Изменить стиль страницы

ГЛАВА 26

— Я... я не... — я замолкаю, переводя взгляд с одного мужчины на другого.

Один полон жаждой мести. А другой олицетворяет собой единственное безопасное место моего детства.

Я цепенею. Это не может быть правдой. Аквин не может быть отцом Хейса, отцом убийцы Кедрика.

Я бы знала. Аквин сказал бы мне...

На поляне тихо, как шёпот, а мой мир рушится. Я смотрю на пазл, и забытые мною кусочки начинают собираться воедино. Необычное поведение Аквина. Я возвращаюсь в самое начало, когда сидела рядом с Аквином и слушала, как Оландон и Кедрик сражаются в тренировочном сарае. Хотя это было так давно, я помню этот момент отчетливо. Аквин вёл себя в тот день необычно... сентиментально, так мне тогда показалось. Когда я уходила, он взял с меня обещание быть осторожной. Он вёл себя так, как будто прощался.

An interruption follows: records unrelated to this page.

KBase model GCF_000021325.1: genome-scale metabolic model of Gluconacetobacter diazotrophicus PA1 5

The model has 1236 reactions, 1132 metabolites and 805 genes. Metabolites by compartment: cytosol 1024, extracellular space 108.
The model file names no subsystems; reactions are grouped by the subsystem or pathway that their identifiers have in BiGG, VMH, KEGG or MetaCyc.

Subsystems (reactions, genes):
- Reactions with no subsystem: 230, 186
- Exchange and demand reactions: 111, 0
- Glycerophospholipid metabolism: 105, 16
- Transport: 71, 67
- Purine metabolism: 46, 40
- Pyrimidine metabolism: 38, 31
- Fatty acid biosynthesis: 36, 21
- Transport, Inner Membrane: 31, 32
- Porphyrin and chlorophyll metabolism: 28, 22
- Cysteine and methionine metabolism: 24, 21
- Glycine, serine and threonine metabolism: 22, 29
- Glycolysis / Gluconeogenesis: 21, 31
- Arginine and proline metabolism: 19, 15
- Phenylalanine, tyrosine and tryptophan biosynthesis: 18, 18
- Lipopolysaccharide biosynthesis: 18, 10
- Pentose phosphate pathway: 16, 19
- Folate biosynthesis: 15, 10
- Glyoxylate and dicarboxylate metabolism: 14, 17
- Alanine, aspartate and glutamate metabolism: 14, 21
- Histidine metabolism: 13, 15
- Ubiquinone and other terpenoid-quinone biosynthesis: 13, 10
- Terpenoid backbone biosynthesis: 12, 6
- Citrate cycle (TCA cycle): 11, 10
- Pantothenate and CoA biosynthesis: 11, 8
- Fatty acid elongation: 11, 2
- Oxidative Phosphorylation: 10, 23
- Nicotinate and nicotinamide metabolism: 10, 11
- Lipopolysaccharide Biosynthesis / Recycling: 10, 0
- Pyruvate metabolism: 9, 11
- Riboflavin metabolism: 9, 5
- Lysine biosynthesis: 9, 7
- Amino sugar and nucleotide sugar metabolism: 9, 8
- Inorganic Ion Transport and Metabolism: 8, 14
- Vitamin B6 metabolism: 8, 8
- Valine, leucine and isoleucine degradation: 8, 5
- Pentose and glucuronate interconversions: 8, 8
- Starch and sucrose metabolism: 8, 6
- Valine, leucine and isoleucine biosynthesis: 8, 6
- Peptidoglycan biosynthesis: 7, 4
- Streptomycin biosynthesis: 7, 9
- Thiamine metabolism: 7, 7
- One carbon pool by folate: 7, 4
- Propanoate metabolism: 6, 5
- Glutathione metabolism: 5, 10
- beta-Alanine metabolism: 5, 6
- Inositol phosphate metabolism: 5, 5
- Galactose metabolism: 5, 6
- Fructose and mannose metabolism: 5, 6
- Cofactor and Prosthetic Group Biosynthesis: 4, 8
- Nitrogen metabolism: 4, 5
- Phenylalanine metabolism: 4, 4
- Alternate Carbon Metabolism: 4, 4
- Carotenoid biosynthesis: 3, 3
- Tryptophan metabolism: 3, 2
- Taurine and hypotaurine metabolism: 3, 3
- Carbon fixation in photosynthetic organisms: 3, 5
- Sulfur metabolism: 3, 2
- L-idonate degradation: 3, 3
- Citric Acid Cycle: 3, 5
- D-Glutamine and D-glutamate metabolism: 3, 3
- Biotin metabolism: 3, 6
- Glycerolipid metabolism: 3, 7
- Cysteine Metabolism: 2, 4
- glycerol-3-phosphate to cytochrome bo oxidase electron transfer: 2, 1
- Transport, Vacuolar: 2, 1
- Fatty Acid Degradation: 2, 2
- Methane metabolism: 2, 2
- superpathway of chorismate metabolism: 2, 1
- Lysine degradation: 2, 1
- Lipid A-core biosynthesis (E. coli K-12): 2, 2
- adenosylcobalamin biosynthesis II (aerobic): 2, 1
- Butanoate metabolism: 2, 2
- D-Alanine metabolism: 2, 1
- aerobic respiration I (cytochrome c): 2, 5
- Benzoate degradation: 2, 2
- long-chain fatty acid activation: 2, 1
- superpathway of (Kdo)2-lipid A biosynthesis: 1, 1
- (aminomethyl)phosphonate degradation: 1, 1
- Purine and Pyrimidine Biosynthesis: 1, 1
- poly(ribitol phosphate) wall teichoic acid biosynthesis I (B. subtilis): 1, 1
- Cyanoamino acid metabolism: 1, 3
- glycerol degradation I: 1, 2
- superpathway of phospholipid biosynthesis I (bacteria): 1, 2
- Peptidoglycan Metabolism: 1, 1
- Transport, periplasmatic: 1, 1
- superoxide radicals degradation: 1, 1
- TCA cycle VII (acetate-producers): 1, 1
- Oxidoreduction of electron transfer metabolites: 1, 21
- rubber biosynthesis: 1, 1
- Alanine and Aspartate Metabolism: 1, 2
- glycerol degradation V: 1, 3
- heterolactic fermentation: 1, 1
- ATP biosynthesis: 1, 6
- Tyrosine metabolism: 1, 1
- acetoin degradation: 1, 4
- enterobacterial common antigen biosynthesis: 1, 1
- Carbon fixation pathways in prokaryotes: 1, 4
- superpathway of cytosolic glycolysis (plants), pyruvate dehydrogenase and TCA cycle: 1, 3
- Carbohydrates and related molecules: 1, 1
- trehalose biosynthesis I: 1, 1
- Nucleotide Metabolism: 1, 1
- arsenic detoxification (mammals): 1, 3
- superpathway of histidine, purine, and pyrimidine biosynthesis: 1, 1
- Transport, Outer Membrane Porin: 1, 2
- Respiration: 1, 1
- pyruvate fermentation to ethanol II: 1, 1
- pentose phosphate pathway (oxidative branch) I: 1, 1
- Fatty acid activation: 1, 1
- L-leucine degradation I: 1, 0
- Threonine and Lysine Metabolism: 1, 0
- Lipids: 1, 0
- Fatty acid synthesis: 1, 0
- Teichoic acid biosynthesis: 1, 0
- L-isoleucine degradation I: 1, 0
- Valine, leucine, and isoleucine metabolism: 1, 0
- Transport, extracellular: 1, 0
- L-lysine biosynthesis I: 1, 0

Biomass reaction GramNegativeBiomass auto biomass: 35.5403 H2O + 40.1102 ATP + 0.00309647 NAD + 0.00309647 NADP + 0.00309647 CoA + 0.00309647 FAD + 0.00309647 Pyridoxal phosphate + 0.00309647 S-Adenosyl-L-methionine + 0.219088 L-Glutamate + 0.00309647 Heme + 0.00309647 Mn2+ + 0.50987 Glycine + 0.00309647 Zn2+ + 0.427934 L-Alanine + 0.135407 GTP + 0.285438 L-Lysine + 0.200831 L-Aspartate + 0.00309647 GSH + 0.00309647 Sulfate + 0.246697 L-Arginine + 0.0841036 CTP + 0.219088 L-Glutamine + 0.179456 L-Serine + 0.00309647 TPP + 0.00309647 Cu2+ + 0.127801 L-Methionine + 0.0908319 UTP + 0.00309647 Ca2+ + 0.0472019 L-Tryptophan + 0.154519 L-Phenylalanine + 0.120677 L-Tyrosine + 0.0761465 L-Cysteine + 0.00309647 Tetrahydrofolate + 0.00309647 Cl- + 0.375389 L-Leucine + 0.0107961 dATP + 0.00309647 Putrescine + 0.0792636 L-Histidine + 0.184355 L-Proline + 0.200831 L-Asparagine + 0.00309647 Co2+ + 0.352233 L-Valine + 0.211073 L-Threonine + 0.00309647 Calomide + 0.00309647 10-Formyltetrahydrofolate + 0.00309647 K+ + 0.00309647 Riboflavin + 0.0212398 dGTP + 0.00309647 Mg + 0.00309647 Spermidine + 0.241799 L-Isoleucine + 0.00309647 5-Methyltetrahydrofolate + 0.0212398 dCTP + 0.0107961 TTP + 0.00309647 Siroheme + 0.0250106 Bactoprenyl diphosphate + 0.00309647 Fe2+ + 0.00309647 fe3 + 0.00309647 ACP + 0.00309647 2-Demethylmenaquinone 8 + 0.0250106 core oligosaccharide lipid A + 0.00309647 Menaquinone 8 + 0.010648 phosphatidylethanolamine dioctadecanoyl + 0.010648 Phosphatidylglycerol dioctadecanoyl + 0.00309647 Ubiquinone-8 + 0.0250106 Peptidoglycan polymer (n subunits) + 0.010648 Diisoheptadecanoylphosphatidylethanolamine + 0.010648 Dianteisoheptadecanoylphosphatidylethanolamine + 0.010648 Diisoheptadecanoylphosphatidylglycerol + 0.010648 Dianteisoheptadecanoylphosphatidylglycerol + 0.010648 Stearoylcardiolipin (B. subtilis) + 0.010648 Isoheptadecanoylcardiolipin (B. subtilis) + 0.010648 Anteisoheptadecanoylcardiolipin (B. subtilis) + Protein biosynthesis + DNA replication + RNA transcription => 40 ADP + 39.9969 Phosphate + 0.48459 PPi + 40 H+ + 0.00309647 Dimethylbenzimidazole + 0.00309647 Cobinamide + Biomass + 0.00309647 apo-ACP + 0.0250106 Peptidoglycan polymer (n-1 subunits)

Хейс учился сражаться, не у Ире. У него был тот же тренер, что и у меня.

Я застываю на месте, не в силах подойти к Аквину. Потому что, если он это сделал, я больше никогда не смогу на него взглянуть.

— Ты знал? — выдыхаю я.

Позади меня стоит Джован.

— Ты всё ещё не поняла, глупая маленькая девчонка. У Аквина есть маленький грязный секрет.

Смех действует на нервы. Этот звук стоит в ушах, я не могу думать. Аквин...

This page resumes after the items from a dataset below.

  Pyridoxine phosphate <=> Pyridoxal phosphate. Pyridoxine phosphate + Oxygen <=> Hydrogen peroxide + Pyridoxal phosphate (R00278, EC 1.4.3.5). Catalysed by pyridoxamine 5'-phosphate oxidase: 134530555, sgll (134534160).
  Phosphoenolpyruvate <=> 3-Phosphonopyruvate (R00661, EC 5.4.2.9). Catalysed by phosphoenolpyruvate phosphomutase: 134530248.
  3-Phosphonopyruvate <=> Phosphonoacetaldehyde. 3-Phosphonopyruvate <=> Phosphonoacetaldehyde + CO2 (R04053, EC 4.1.1.82). Catalysed by phosphonopyruvate decarboxylase: 134540720.
  Thiamin monophosphate <=> Thiamine. Thiamin monophosphate + H2O <=> Thiamine + Orthophosphate (R02135, EC 3.1.3.1, 3.1.3.2). Catalysed by alkaline phosphatase: 134531306, 134531626, 134532508, 134537276, 134537533, 134537534, 134539036, 134539556; low molecular weight phosphotyrosine protein phosphatase: 134546211.
  Thiamine <=> Thiamin diphosphate. ATP + Thiamine <=> AMP + Thiamin diphosphate (R00619, EC 2.7.6.2). Catalysed by thiamine pyrophosphokinase: 134535516.
  L-Tryptophan <=> Tryptamine. L-Tryptophan <=> Tryptamine + CO2 (R00685, EC 4.1.1.105, 4.1.1.28). Catalysed by aromatic-L-amino-acid/L-tryptophan decarboxylase: 134531253, 134531261.
  5alpha-Pregnan-17alpha-ol-3,20-dione <=> 5alpha-Pregnane-3alpha,17alpha-diol-20-one. 5alpha-Pregnan-17alpha-ol-3,20-dione + NADH + H+ <=> 5alpha-Pregnane-3alpha,17alpha-diol-20-one + NAD+ (R13216, EC 1.1.1.239). Catalysed by 17beta-estradiol 17-dehydrogenase / all-trans-retinol dehydrogenase (NAD+) / 3alpha(17beta)-hydroxysteroid dehydrogenase (NAD+): 134532667.
  Androstan-3alpha,17beta-diol <=> Dihydrotestosterone. Androstan-3alpha,17beta-diol + NAD+ <=> Dihydrotestosterone + NADH + H+ (R04330, EC 1.1.1.239). Catalysed by 17beta-estradiol 17-dehydrogenase / all-trans-retinol dehydrogenase (NAD+) / 3alpha(17beta)-hydroxysteroid dehydrogenase (NAD+): 134532667.
  [Protein]-L-serine + UDP-N-acetyl-D-galactosamine <=> Tn antigen. UDP-N-acetyl-D-galactosamine + [Protein]-L-serine <=> UDP + Tn antigen (R05907, EC 2.4.1.41). Catalysed by polypeptide N-acetylgalactosaminyltransferase: 134529894, Pgant2 (134530457), Pgant35A (134531746), 134532728, 134533919, Pgant5 (134533922), Pgant6 (134536724), Pgant9 (134539021), Pgant7 (134542065).
  Tn antigen <=> Thomsen-Friedenreich antigen. UDP-D-galactose + Tn antigen <=> UDP + Thomsen-Friedenreich antigen (R05908, EC 2.4.1.122). Catalysed by glycoprotein-N-acetylgalactosamine 3-beta-galactosyltransferase: 134536904, 134537022.
  L-Histidine <=> Urocanate. L-Histidine <=> Urocanate + Ammonia (R01168, EC 4.3.1.3). Catalysed by histidine ammonia-lyase: 134538707.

Я закрываю глаза. Ощущение, что я разрываюсь на куски, не похожее ни на что из того, что я когда-либо испытывала, оно распирает меня изнутри. Единственный человек, которому я в детстве всецело доверяла свою защиту... уничтожил меня.

— Сказать нечего, — шепчу я, уставившись на Аквина.

Он поднимает голову, прочищает горло.

— Всё так, как сказал мальчишка.

— Мальчишка? — я трясу головой. — Этот мальчишка — твой сын. Да кто ты такой?

Как я могла так обманываться?

Глаза Аквина затуманиваются.

— Ты мне как дочь.

Я фыркаю.

— Часто ли ты просишь своего сына убить друзей твоей дочери по приказу той, кто мучил твою "дочь" всю её жизнь?

— Не придавай ему такой важности, — ухмыляется Хейс. — Я общаюсь с Татум напрямую. Она сама наняла меня. Когда я сказал ей, чей я родственник, она ответила, что у неё есть для меня особая работа.

— Ты дурак, — шепчет Адокс. — Ты мог подвести всех Ире.

— Я бы не подвёл свою жену и детей, — говорит Хейс. Он плюёт в сторону Аквина. — В отличие от некоторых.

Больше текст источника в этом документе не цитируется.